**What needs to be done**
Each line below from the one containing "hisB (BVC71_11625, A0A251WY10)" through the one containing "hisI (Cri9333_2100, K9VZP5)" is to be given again exactly, and no line outside that span.

**Data listing**

Organism: Massilia arenae. Proteins placed by automatic annotation (unreviewed entries).

Sub-pathway: L-histidine from 5-phospho-alpha-D-ribose 1-diphosphate
Step 1 of 9: ATP phosphoribosyltransferase (EC 2.4.2.17). Genes: hisG (FVD38_03680, A0A5C7G735)
  1-(5-phospho-beta-D-ribosyl)-ATP + diphosphate = 5-phospho-alpha-D-ribose 1-diphosphate + ATP [RHEA:18473]
Step 2 of 9: phosphoribosyl-ATP diphosphatase (EC 3.6.1.31). Genes: hisE (FVD38_03635, A0A5C7G6T9)
  1-(5-phospho-beta-D-ribosyl)-ATP + H2O = 1-(5-phospho-beta-D-ribosyl)-5'-AMP + diphosphate + H(+) [RHEA:22828]
Step 3 of 9: phosphoribosyl-AMP cyclohydrolase (EC 3.5.4.19); phosphoribosyl-ATP diphosphatase (EC 3.6.1.31). Genes: hisI (FVD38_03640, A0A5C7G6U7)
  1-(5-phospho-beta-D-ribosyl)-5'-AMP + H2O = 1-(5-phospho-beta-D-ribosyl)-5-[(5-phospho-beta-D-ribosylamino)methylideneamino]imidazole-4-carboxamide [RHEA:20049]
  1-(5-phospho-beta-D-ribosyl)-ATP + H2O = 1-(5-phospho-beta-D-ribosyl)-5'-AMP + diphosphate + H(+) [RHEA:22828]
Step 4 of 9: 1-(5-phosphoribosyl)-5-[(5-phosphoribosylamino)methylideneamino]imidazole-4-carboxamide isomerase (EC 5.3.1.16). Genes: hisA (FVD38_03650, A0A5C7G6U0)
  1-(5-phospho-beta-D-ribosyl)-5-[(5-phospho-beta-D-ribosylamino)methylideneamino]imidazole-4-carboxamide = 5-[(5-phospho-1-deoxy-D-ribulos-1-ylimino)methylamino]-1-(5-phospho-beta-D-ribosyl)imidazole-4-carboxamide [RHEA:15469]
Step 5 of 9: imidazole glycerol-phosphate synthase (EC 4.3.2.10). Genes: hisF (FVD38_03645, A0A5C7G6U6)
  5-[(5-phospho-1-deoxy-D-ribulos-1-ylimino)methylamino]-1-(5-phospho-beta-D-ribosyl)imidazole-4-carboxamide + L-glutamine = D-erythro-1-(imidazol-4-yl)glycerol 3-phosphate + 5-amino-1-(5-phospho-beta-D-ribosyl)imidazole-4-carboxamide + L-glutamate + H(+) [RHEA:24793]
Step 5 of 9: imidazole glycerol-phosphate synthase (EC 4.3.2.10); glutaminase (EC 3.5.1.2). Genes: hisH (FVD38_03655, A0A5C7G6W0)
  5-[(5-phospho-1-deoxy-D-ribulos-1-ylimino)methylamino]-1-(5-phospho-beta-D-ribosyl)imidazole-4-carboxamide + L-glutamine = D-erythro-1-(imidazol-4-yl)glycerol 3-phosphate + 5-amino-1-(5-phospho-beta-D-ribosyl)imidazole-4-carboxamide + L-glutamate + H(+) [RHEA:24793]
  L-glutamine + H2O = L-glutamate + NH4(+) [RHEA:15889]
Step 6 of 9: imidazoleglycerol-phosphate dehydratase (EC 4.2.1.19). Genes: hisB (FVD38_03660, A0A5C7G6V9)
  D-erythro-1-(imidazol-4-yl)glycerol 3-phosphate = 3-(imidazol-4-yl)-2-oxopropyl phosphate + H2O [RHEA:11040]
Step 7 of 9: histidinol-phosphate transaminase (EC 2.6.1.9). Genes: hisC (FVD38_05555, A0A5C7G0D5), hisC (FVD38_03665, A0A5C7G6W6)
  L-histidinol phosphate + 2-oxoglutarate = 3-(imidazol-4-yl)-2-oxopropyl phosphate + L-glutamate [RHEA:23744]
Step 8 of 9: histidinol-phosphatase (EC 3.1.3.15). Genes: hisN (FVD38_08965, A0A5C7FZM5)
  L-histidinol phosphate + H2O = L-histidinol + phosphate [RHEA:14465]
Step 9 of 9: histidinol dehydrogenase (EC 1.1.1.23). Genes: hisD (FVD38_03675, A0A5C7G6U8)
  L-histidinol + 2 NAD(+) + H2O = L-histidine + 2 NADH + 3 H(+) [RHEA:20641]

Not placed at a step:
Other members. Genes: hisZ (FVD38_00560, A0A5C7G8A4)

Pathway: L-histidine biosynthesis (amino-acid biosynthesis) in Massilia arenae.
Organism: Pseudobacteroides cellulosolvens ATCC 35603 = DSM 2933. Proteins placed by automatic annotation (unreviewed entries).

Sub-pathway: L-histidine from 5-phospho-alpha-D-ribose 1-diphosphate
Step 1 of 9: ATP phosphoribosyltransferase (EC 2.4.2.17). Genes: Bccel_4037 (A0A0L6JSJ1)
  1-(5-phospho-beta-D-ribosyl)-ATP + diphosphate = 5-phospho-alpha-D-ribose 1-diphosphate + ATP [RHEA:18473]
Step 3 of 9: phosphoribosyl-AMP cyclohydrolase (EC 3.5.4.19); phosphoribosyl-ATP diphosphatase (EC 3.6.1.31). Genes: hisI (Bccel_4029, A0A0L6JST2)
  1-(5-phospho-beta-D-ribosyl)-5'-AMP + H2O = 1-(5-phospho-beta-D-ribosyl)-5-[(5-phospho-beta-D-ribosylamino)methylideneamino]imidazole-4-carboxamide [RHEA:20049]
  1-(5-phospho-beta-D-ribosyl)-ATP + H2O = 1-(5-phospho-beta-D-ribosyl)-5'-AMP + diphosphate + H(+) [RHEA:22828]
Step 4 of 9: 1-(5-phosphoribosyl)-5-[(5-phosphoribosylamino)methylideneamino]imidazole-4-carboxamide isomerase (EC 5.3.1.16). Genes: hisA (Bccel_4031, A0A0L6JTM5)
  1-(5-phospho-beta-D-ribosyl)-5-[(5-phospho-beta-D-ribosylamino)methylideneamino]imidazole-4-carboxamide = 5-[(5-phospho-1-deoxy-D-ribulos-1-ylimino)methylamino]-1-(5-phospho-beta-D-ribosyl)imidazole-4-carboxamide [RHEA:15469]
Step 5 of 9: imidazole glycerol-phosphate synthase (EC 4.3.2.10). Genes: hisF (Bccel_4030, A0A0L6JSF4)
  5-[(5-phospho-1-deoxy-D-ribulos-1-ylimino)methylamino]-1-(5-phospho-beta-D-ribosyl)imidazole-4-carboxamide + L-glutamine = D-erythro-1-(imidazol-4-yl)glycerol 3-phosphate + 5-amino-1-(5-phospho-beta-D-ribosyl)imidazole-4-carboxamide + L-glutamate + H(+) [RHEA:24793]
Step 5 of 9: imidazole glycerol-phosphate synthase (EC 4.3.2.10); glutaminase (EC 3.5.1.2). Genes: hisH (Bccel_4032, A0A0L6JSI6)
  5-[(5-phospho-1-deoxy-D-ribulos-1-ylimino)methylamino]-1-(5-phospho-beta-D-ribosyl)imidazole-4-carboxamide + L-glutamine = D-erythro-1-(imidazol-4-yl)glycerol 3-phosphate + 5-amino-1-(5-phospho-beta-D-ribosyl)imidazole-4-carboxamide + L-glutamate + H(+) [RHEA:24793]
  L-glutamine + H2O = L-glutamate + NH4(+) [RHEA:15889]
Step 6 of 9: imidazoleglycerol-phosphate dehydratase (EC 4.2.1.19). Genes: hisB (Bccel_4034, A0A0L6JST7)
  D-erythro-1-(imidazol-4-yl)glycerol 3-phosphate = 3-(imidazol-4-yl)-2-oxopropyl phosphate + H2O [RHEA:11040]
Step 7 of 9: histidinol-phosphate transaminase (EC 2.6.1.9). Genes: hisC (Bccel_4035, A0A0L6JSF9)
  L-histidinol phosphate + 2-oxoglutarate = 3-(imidazol-4-yl)-2-oxopropyl phosphate + L-glutamate [RHEA:23744]
Step 8 of 9: histidinol-phosphatase (EC 3.1.3.15). Genes: Bccel_1511 (A0A0L6JKF0)
  L-histidinol phosphate + H2O = L-histidinol + phosphate [RHEA:14465]
Step 9 of 9: histidinol dehydrogenase (EC 1.1.1.23). Genes: hisD (Bccel_4036, A0A0L6JTM9)
  L-histidinol + 2 NAD(+) + H2O = L-histidine + 2 NADH + 3 H(+) [RHEA:20641]

Not placed at a step:
Other members. Genes: hisZ (Bccel_4039, A0A0L6JSU3)

Pathway: L-histidine biosynthesis (amino-acid biosynthesis) in Pseudobacteroides cellulosolvens ATCC 35603 = DSM 2933.
L-histidine biosynthesis in Pseudoalteromonas tunicata D2

Class: Amino-acid biosynthesis. Proteins placed by automatic annotation (unreviewed entries).

Sub-pathway: L-histidine from 5-phospho-alpha-D-ribose 1-diphosphate
Step 1 of 9: ATP phosphoribosyltransferase (EC 2.4.2.17). Genes: hisG (PTD2_02256, A4C472)
  1-(5-phospho-beta-D-ribosyl)-ATP + diphosphate = 5-phospho-alpha-D-ribose 1-diphosphate + ATP [RHEA:18473]
Step 3 of 9: phosphoribosyl-AMP cyclohydrolase (EC 3.5.4.19); phosphoribosyl-ATP diphosphatase (EC 3.6.1.31). Genes: hisI (PTD2_02291, A4C479)
  1-(5-phospho-beta-D-ribosyl)-5'-AMP + H2O = 1-(5-phospho-beta-D-ribosyl)-5-[(5-phospho-beta-D-ribosylamino)methylideneamino]imidazole-4-carboxamide [RHEA:20049]
  1-(5-phospho-beta-D-ribosyl)-ATP + H2O = 1-(5-phospho-beta-D-ribosyl)-5'-AMP + diphosphate + H(+) [RHEA:22828]
Step 4 of 9: 1-(5-phosphoribosyl)-5-[(5-phosphoribosylamino)methylideneamino]imidazole-4-carboxamide isomerase (EC 5.3.1.16). Genes: hisA (PTD2_02281, A4C477)
  1-(5-phospho-beta-D-ribosyl)-5-[(5-phospho-beta-D-ribosylamino)methylideneamino]imidazole-4-carboxamide = 5-[(5-phospho-1-deoxy-D-ribulos-1-ylimino)methylamino]-1-(5-phospho-beta-D-ribosyl)imidazole-4-carboxamide [RHEA:15469]
Step 5 of 9: imidazole glycerol-phosphate synthase (EC 4.3.2.10). Genes: hisF (PTD2_02286, A4C478)
  5-[(5-phospho-1-deoxy-D-ribulos-1-ylimino)methylamino]-1-(5-phospho-beta-D-ribosyl)imidazole-4-carboxamide + L-glutamine = D-erythro-1-(imidazol-4-yl)glycerol 3-phosphate + 5-amino-1-(5-phospho-beta-D-ribosyl)imidazole-4-carboxamide + L-glutamate + H(+) [RHEA:24793]
Step 5 of 9: imidazole glycerol-phosphate synthase (EC 4.3.2.10); glutaminase (EC 3.5.1.2). Genes: hisH (PTD2_02276, A4C476)
  5-[(5-phospho-1-deoxy-D-ribulos-1-ylimino)methylamino]-1-(5-phospho-beta-D-ribosyl)imidazole-4-carboxamide + L-glutamine = D-erythro-1-(imidazol-4-yl)glycerol 3-phosphate + 5-amino-1-(5-phospho-beta-D-ribosyl)imidazole-4-carboxamide + L-glutamate + H(+) [RHEA:24793]
  L-glutamine + H2O = L-glutamate + NH4(+) [RHEA:15889]
Step 6 of 9: imidazoleglycerol-phosphate dehydratase (EC 4.2.1.19); histidinol-phosphatase (EC 3.1.3.15). Genes: hisB (PTD2_02271, A4C475)
  D-erythro-1-(imidazol-4-yl)glycerol 3-phosphate = 3-(imidazol-4-yl)-2-oxopropyl phosphate + H2O [RHEA:11040]
  L-histidinol phosphate + H2O = L-histidinol + phosphate [RHEA:14465]
Step 7 of 9: histidinol-phosphate transaminase (EC 2.6.1.9). Genes: PTD2_02266 (A4C474)
  L-histidinol phosphate + 2-oxoglutarate = 3-(imidazol-4-yl)-2-oxopropyl phosphate + L-glutamate [RHEA:23744]
Step 9 of 9: histidinol dehydrogenase (EC 1.1.1.23). Genes: hisD (PTD2_02261, A4C473)
  L-histidinol + 2 NAD(+) + H2O = L-histidine + 2 NADH + 3 H(+) [RHEA:20641]
L-histidine biosynthesis in Pollutimonas subterranea

Class: Amino-acid biosynthesis. Proteins placed by automatic annotation (unreviewed entries).

Sub-pathway: L-histidine from 5-phospho-alpha-D-ribose 1-diphosphate
Step 1 of 9: ATP phosphoribosyltransferase (EC 2.4.2.17). Genes: hisG (CR159_09540, A0A2N4U5D7)
  1-(5-phospho-beta-D-ribosyl)-ATP + diphosphate = 5-phospho-alpha-D-ribose 1-diphosphate + ATP [RHEA:18473]
Step 2 of 9: phosphoribosyl-ATP diphosphatase (EC 3.6.1.31). Genes: hisE (CR159_09505, A0A2N4U5D2)
  1-(5-phospho-beta-D-ribosyl)-ATP + H2O = 1-(5-phospho-beta-D-ribosyl)-5'-AMP + diphosphate + H(+) [RHEA:22828]
Step 3 of 9: phosphoribosyl-AMP cyclohydrolase (EC 3.5.4.19); phosphoribosyl-ATP diphosphatase (EC 3.6.1.31). Genes: hisI (CR159_09510, A0A2N4U5F0)
  1-(5-phospho-beta-D-ribosyl)-5'-AMP + H2O = 1-(5-phospho-beta-D-ribosyl)-5-[(5-phospho-beta-D-ribosylamino)methylideneamino]imidazole-4-carboxamide [RHEA:20049]
  1-(5-phospho-beta-D-ribosyl)-ATP + H2O = 1-(5-phospho-beta-D-ribosyl)-5'-AMP + diphosphate + H(+) [RHEA:22828]
Step 4 of 9: 1-(5-phosphoribosyl)-5-[(5-phosphoribosylamino)methylideneamino]imidazole-4-carboxamide isomerase (EC 5.3.1.16). Genes: hisA (CR159_09520, A0A2N4U5D8)
  1-(5-phospho-beta-D-ribosyl)-5-[(5-phospho-beta-D-ribosylamino)methylideneamino]imidazole-4-carboxamide = 5-[(5-phospho-1-deoxy-D-ribulos-1-ylimino)methylamino]-1-(5-phospho-beta-D-ribosyl)imidazole-4-carboxamide [RHEA:15469]
Step 5 of 9: imidazole glycerol-phosphate synthase (EC 4.3.2.10). Genes: hisF (CR159_09515, A0A2N4U5D6), CR159_00700 (A0A2N4U9C5)
  5-[(5-phospho-1-deoxy-D-ribulos-1-ylimino)methylamino]-1-(5-phospho-beta-D-ribosyl)imidazole-4-carboxamide + L-glutamine = D-erythro-1-(imidazol-4-yl)glycerol 3-phosphate + 5-amino-1-(5-phospho-beta-D-ribosyl)imidazole-4-carboxamide + L-glutamate + H(+) [RHEA:24793]
Step 5 of 9: imidazole glycerol-phosphate synthase (EC 4.3.2.10); glutaminase (EC 3.5.1.2). Genes: hisH (CR159_09525, A0A2N4U5E1), hisH (CR159_00705, A0A2N4U989)
  5-[(5-phospho-1-deoxy-D-ribulos-1-ylimino)methylamino]-1-(5-phospho-beta-D-ribosyl)imidazole-4-carboxamide + L-glutamine = D-erythro-1-(imidazol-4-yl)glycerol 3-phosphate + 5-amino-1-(5-phospho-beta-D-ribosyl)imidazole-4-carboxamide + L-glutamate + H(+) [RHEA:24793]
  L-glutamine + H2O = L-glutamate + NH4(+) [RHEA:15889]
Step 6 of 9: imidazoleglycerol-phosphate dehydratase (EC 4.2.1.19). Genes: hisB (CR159_09530, A0A2N4U5E7)
  D-erythro-1-(imidazol-4-yl)glycerol 3-phosphate = 3-(imidazol-4-yl)-2-oxopropyl phosphate + H2O [RHEA:11040]
Step 7 of 9: histidinol-phosphate transaminase (EC 2.6.1.9). Genes: hisC (CR159_14065, A0A2N4U2A9)
  L-histidinol phosphate + 2-oxoglutarate = 3-(imidazol-4-yl)-2-oxopropyl phosphate + L-glutamate [RHEA:23744]
Step 9 of 9: histidinol dehydrogenase (EC 1.1.1.23). Genes: hisD (CR159_09535, A0A2N4U5E2)
  L-histidinol + 2 NAD(+) + H2O = L-histidine + 2 NADH + 3 H(+) [RHEA:20641]

Not placed at a step:
Other members. Genes: hisZ (CR159_14040, A0A2N4U2A1)
L-histidine biosynthesis in Marivivens niveibacter

Class: Amino-acid biosynthesis. Proteins placed by automatic annotation (unreviewed entries).

Sub-pathway: L-histidine from 5-phospho-alpha-D-ribose 1-diphosphate
Step 1 of 9: ATP phosphoribosyltransferase (EC 2.4.2.17). Genes: BVC71_01920 (A0A251X292)
  1-(5-phospho-beta-D-ribosyl)-ATP + diphosphate = 5-phospho-alpha-D-ribose 1-diphosphate + ATP [RHEA:18473]
Step 2 of 9: phosphoribosyl-ATP diphosphatase (EC 3.6.1.31). Genes: hisE (BVC71_11570, A0A251WY94)
  1-(5-phospho-beta-D-ribosyl)-ATP + H2O = 1-(5-phospho-beta-D-ribosyl)-5'-AMP + diphosphate + H(+) [RHEA:22828]
Step 3 of 9: phosphoribosyl-AMP cyclohydrolase (EC 3.5.4.19); phosphoribosyl-ATP diphosphatase (EC 3.6.1.31). Genes: hisI (BVC71_14650, A0A251WUN6)
  1-(5-phospho-beta-D-ribosyl)-5'-AMP + H2O = 1-(5-phospho-beta-D-ribosyl)-5-[(5-phospho-beta-D-ribosylamino)methylideneamino]imidazole-4-carboxamide [RHEA:20049]
  1-(5-phospho-beta-D-ribosyl)-ATP + H2O = 1-(5-phospho-beta-D-ribosyl)-5'-AMP + diphosphate + H(+) [RHEA:22828]
Step 4 of 9: 1-(5-phosphoribosyl)-5-[(5-phosphoribosylamino)methylideneamino]imidazole-4-carboxamide isomerase (EC 5.3.1.16). Genes: hisA (BVC71_11610, A0A251WZ41)
  1-(5-phospho-beta-D-ribosyl)-5-[(5-phospho-beta-D-ribosylamino)methylideneamino]imidazole-4-carboxamide = 5-[(5-phospho-1-deoxy-D-ribulos-1-ylimino)methylamino]-1-(5-phospho-beta-D-ribosyl)imidazole-4-carboxamide [RHEA:15469]
Step 5 of 9: imidazole glycerol-phosphate synthase (EC 4.3.2.10). Genes: hisF (BVC71_11575, A0A251WY00)
  5-[(5-phospho-1-deoxy-D-ribulos-1-ylimino)methylamino]-1-(5-phospho-beta-D-ribosyl)imidazole-4-carboxamide + L-glutamine = D-erythro-1-(imidazol-4-yl)glycerol 3-phosphate + 5-amino-1-(5-phospho-beta-D-ribosyl)imidazole-4-carboxamide + L-glutamate + H(+) [RHEA:24793]
Step 5 of 9: imidazole glycerol-phosphate synthase (EC 4.3.2.10); glutaminase (EC 3.5.1.2). Genes: hisH (BVC71_11620, A0A251WYA4)
  5-[(5-phospho-1-deoxy-D-ribulos-1-ylimino)methylamino]-1-(5-phospho-beta-D-ribosyl)imidazole-4-carboxamide + L-glutamine = D-erythro-1-(imidazol-4-yl)glycerol 3-phosphate + 5-amino-1-(5-phospho-beta-D-ribosyl)imidazole-4-carboxamide + L-glutamate + H(+) [RHEA:24793]
  L-glutamine + H2O = L-glutamate + NH4(+) [RHEA:15889]
Step 6 of 9: imidazoleglycerol-phosphate dehydratase (EC 4.2.1.19). Genes: hisB (BVC71_11625, A0A251WY10)
  D-erythro-1-(imidazol-4-yl)glycerol 3-phosphate = 3-(imidazol-4-yl)-2-oxopropyl phosphate + H2O [RHEA:11040]
Step 7 of 9: histidinol-phosphate transaminase (EC 2.6.1.9). Genes: hisC (BVC71_10585, A0A251WYX5)
  L-histidinol phosphate + 2-oxoglutarate = 3-(imidazol-4-yl)-2-oxopropyl phosphate + L-glutamate [RHEA:23744]
Step 8 of 9: histidinol-phosphatase (EC 3.1.3.15). Genes: BVC71_10385 (A0A251WY97)
  L-histidinol phosphate + H2O = L-histidinol + phosphate [RHEA:14465]
Step 9 of 9: histidinol dehydrogenase (EC 1.1.1.23). Genes: hisD (BVC71_09335, A0A251WXZ0)
  L-histidinol + 2 NAD(+) + H2O = L-histidine + 2 NADH + 3 H(+) [RHEA:20641]
L-histidine biosynthesis in Crinalium epipsammum PCC 9333

Class: Amino-acid biosynthesis. Proteins placed by automatic annotation (unreviewed entries).

Sub-pathway: L-histidine from 5-phospho-alpha-D-ribose 1-diphosphate
Step 1 of 9: ATP phosphoribosyltransferase (EC 2.4.2.17). Genes: hisG (Cri9333_1860, K9VYX7)
  1-(5-phospho-beta-D-ribosyl)-ATP + diphosphate = 5-phospho-alpha-D-ribose 1-diphosphate + ATP [RHEA:18473]
Step 3 of 9: phosphoribosyl-AMP cyclohydrolase (EC 3.5.4.19); phosphoribosyl-ATP diphosphatase (EC 3.6.1.31). Genes: hisI (Cri9333_2100, K9VZP5)
  1-(5-phospho-beta-D-ribosyl)-5'-AMP + H2O = 1-(5-phospho-beta-D-ribosyl)-5-[(5-phospho-beta-D-ribosylamino)methylideneamino]imidazole-4-carboxamide [RHEA:20049]
  1-(5-phospho-beta-D-ribosyl)-ATP + H2O = 1-(5-phospho-beta-D-ribosyl)-5'-AMP + diphosphate + H(+) [RHEA:22828]
Step 4 of 9: 1-(5-phosphoribosyl)-5-[(5-phosphoribosylamino)methylideneamino]imidazole-4-carboxamide isomerase (EC 5.3.1.16). Genes: hisA (Cri9333_2020, K9VZC7)
  1-(5-phospho-beta-D-ribosyl)-5-[(5-phospho-beta-D-ribosylamino)methylideneamino]imidazole-4-carboxamide = 5-[(5-phospho-1-deoxy-D-ribulos-1-ylimino)methylamino]-1-(5-phospho-beta-D-ribosyl)imidazole-4-carboxamide [RHEA:15469]
Step 5 of 9: imidazole glycerol-phosphate synthase (EC 4.3.2.10). Genes: hisF (Cri9333_1802, K9VYW6)
  5-[(5-phospho-1-deoxy-D-ribulos-1-ylimino)methylamino]-1-(5-phospho-beta-D-ribosyl)imidazole-4-carboxamide + L-glutamine = D-erythro-1-(imidazol-4-yl)glycerol 3-phosphate + 5-amino-1-(5-phospho-beta-D-ribosyl)imidazole-4-carboxamide + L-glutamate + H(+) [RHEA:24793]
Step 5 of 9: imidazole glycerol-phosphate synthase (EC 4.3.2.10); glutaminase (EC 3.5.1.2). Genes: hisH (Cri9333_1059, K9VWU0)
  5-[(5-phospho-1-deoxy-D-ribulos-1-ylimino)methylamino]-1-(5-phospho-beta-D-ribosyl)imidazole-4-carboxamide + L-glutamine = D-erythro-1-(imidazol-4-yl)glycerol 3-phosphate + 5-amino-1-(5-phospho-beta-D-ribosyl)imidazole-4-carboxamide + L-glutamate + H(+) [RHEA:24793]
  L-glutamine + H2O = L-glutamate + NH4(+) [RHEA:15889]
Step 6 of 9: imidazoleglycerol-phosphate dehydratase (EC 4.2.1.19). Genes: hisB (Cri9333_1409, K9VW19)
  D-erythro-1-(imidazol-4-yl)glycerol 3-phosphate = 3-(imidazol-4-yl)-2-oxopropyl phosphate + H2O [RHEA:11040]
Step 7 of 9: histidinol-phosphate transaminase (EC 2.6.1.9). Genes: hisC (Cri9333_0108, K9VSS9), hisC (Cri9333_2501, K9W0U0)
  L-histidinol phosphate + 2-oxoglutarate = 3-(imidazol-4-yl)-2-oxopropyl phosphate + L-glutamate [RHEA:23744]
Step 9 of 9: histidinol dehydrogenase (EC 1.1.1.23). Genes: hisD (Cri9333_2686, K9W1E1)
  L-histidinol + 2 NAD(+) + H2O = L-histidine + 2 NADH + 3 H(+) [RHEA:20641]

Not placed at a step:
Other members. Genes: hisZ (Cri9333_4034, K9W4W9)
Organism: Blautia hydrogenotrophica DSM 10507. Proteins placed by automatic annotation (unreviewed entries).

Sub-pathway: L-histidine from 5-phospho-alpha-D-ribose 1-diphosphate
Step 1 of 9: ATP phosphoribosyltransferase (EC 2.4.2.17). Genes: hisG (RUMHYD_00477, C0CI13)
  1-(5-phospho-beta-D-ribosyl)-ATP + diphosphate = 5-phospho-alpha-D-ribose 1-diphosphate + ATP [RHEA:18473]
Step 3 of 9: phosphoribosyl-AMP cyclohydrolase (EC 3.5.4.19); phosphoribosyl-ATP diphosphatase (EC 3.6.1.31). Genes: hisI (RUMHYD_00474, C0CI10)
  1-(5-phospho-beta-D-ribosyl)-5'-AMP + H2O = 1-(5-phospho-beta-D-ribosyl)-5-[(5-phospho-beta-D-ribosylamino)methylideneamino]imidazole-4-carboxamide [RHEA:20049]
  1-(5-phospho-beta-D-ribosyl)-ATP + H2O = 1-(5-phospho-beta-D-ribosyl)-5'-AMP + diphosphate + H(+) [RHEA:22828]
Step 5 of 9: imidazole glycerol-phosphate synthase (EC 4.3.2.10). Genes: hisF (RUMHYD_00742, C0CIS5)
  5-[(5-phospho-1-deoxy-D-ribulos-1-ylimino)methylamino]-1-(5-phospho-beta-D-ribosyl)imidazole-4-carboxamide + L-glutamine = D-erythro-1-(imidazol-4-yl)glycerol 3-phosphate + 5-amino-1-(5-phospho-beta-D-ribosyl)imidazole-4-carboxamide + L-glutamate + H(+) [RHEA:24793]
Step 5 of 9: imidazole glycerol-phosphate synthase (EC 4.3.2.10); glutaminase (EC 3.5.1.2). Genes: hisH (RUMHYD_00743, C0CIS6)
  5-[(5-phospho-1-deoxy-D-ribulos-1-ylimino)methylamino]-1-(5-phospho-beta-D-ribosyl)imidazole-4-carboxamide + L-glutamine = D-erythro-1-(imidazol-4-yl)glycerol 3-phosphate + 5-amino-1-(5-phospho-beta-D-ribosyl)imidazole-4-carboxamide + L-glutamate + H(+) [RHEA:24793]
  L-glutamine + H2O = L-glutamate + NH4(+) [RHEA:15889]
Step 6 of 9: imidazoleglycerol-phosphate dehydratase (EC 4.2.1.19). Genes: hisB (RUMHYD_00475, C0CI11)
  D-erythro-1-(imidazol-4-yl)glycerol 3-phosphate = 3-(imidazol-4-yl)-2-oxopropyl phosphate + H2O [RHEA:11040]
Step 7 of 9: histidinol-phosphate transaminase (EC 2.6.1.9). Genes: hisC (RUMHYD_01191, C0CK21)
  L-histidinol phosphate + 2-oxoglutarate = 3-(imidazol-4-yl)-2-oxopropyl phosphate + L-glutamate [RHEA:23744]
Step 8 of 9: histidinol-phosphatase (EC 3.1.3.15). Genes: RUMHYD_01720 (C0CLJ8)
  L-histidinol phosphate + H2O = L-histidinol + phosphate [RHEA:14465]
Step 9 of 9: histidinol dehydrogenase (EC 1.1.1.23). Genes: hisD (RUMHYD_00476, C0CI12)
  L-histidinol + 2 NAD(+) + H2O = L-histidine + 2 NADH + 3 H(+) [RHEA:20641]

Not placed at a step:
Other members. Genes: hisZ (RUMHYD_00478, C0CI14)

Pathway: L-histidine biosynthesis (amino-acid biosynthesis) in Blautia hydrogenotrophica DSM 10507.
L-histidine biosynthesis in Amedibacterium intestinale

Class: Amino-acid biosynthesis. Proteins placed by automatic annotation (unreviewed entries).

Sub-pathway: L-histidine from 5-phospho-alpha-D-ribose 1-diphosphate
Step 8 of 9: histidinol-phosphatase (EC 3.1.3.15). Genes: Aargi30884_15090 (A0A6N4THC1), Aargi30884_22090 (A0A6N4TJB3)
  L-histidinol phosphate + H2O = L-histidinol + phosphate [RHEA:14465]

**The completed task**
Step 6 of 9: imidazoleglycerol-phosphate dehydratase (EC 4.2.1.19). Genes: hisB (BVC71_11625, A0A251WY10)
  D-erythro-1-(imidazol-4-yl)glycerol 3-phosphate = 3-(imidazol-4-yl)-2-oxopropyl phosphate + H2O [RHEA:11040]
Step 7 of 9: histidinol-phosphate transaminase (EC 2.6.1.9). Genes: hisC (BVC71_10585, A0A251WYX5)
  L-histidinol phosphate + 2-oxoglutarate = 3-(imidazol-4-yl)-2-oxopropyl phosphate + L-glutamate [RHEA:23744]
Step 8 of 9: histidinol-phosphatase (EC 3.1.3.15). Genes: BVC71_10385 (A0A251WY97)
  L-histidinol phosphate + H2O = L-histidinol + phosphate [RHEA:14465]
Step 9 of 9: histidinol dehydrogenase (EC 1.1.1.23). Genes: hisD (BVC71_09335, A0A251WXZ0)
  L-histidinol + 2 NAD(+) + H2O = L-histidine + 2 NADH + 3 H(+) [RHEA:20641]
L-histidine biosynthesis in Crinalium epipsammum PCC 9333

Class: Amino-acid biosynthesis. Proteins placed by automatic annotation (unreviewed entries).

Sub-pathway: L-histidine from 5-phospho-alpha-D-ribose 1-diphosphate
Step 1 of 9: ATP phosphoribosyltransferase (EC 2.4.2.17). Genes: hisG (Cri9333_1860, K9VYX7)
  1-(5-phospho-beta-D-ribosyl)-ATP + diphosphate = 5-phospho-alpha-D-ribose 1-diphosphate + ATP [RHEA:18473]
Step 3 of 9: phosphoribosyl-AMP cyclohydrolase (EC 3.5.4.19); phosphoribosyl-ATP diphosphatase (EC 3.6.1.31). Genes: hisI (Cri9333_2100, K9VZP5)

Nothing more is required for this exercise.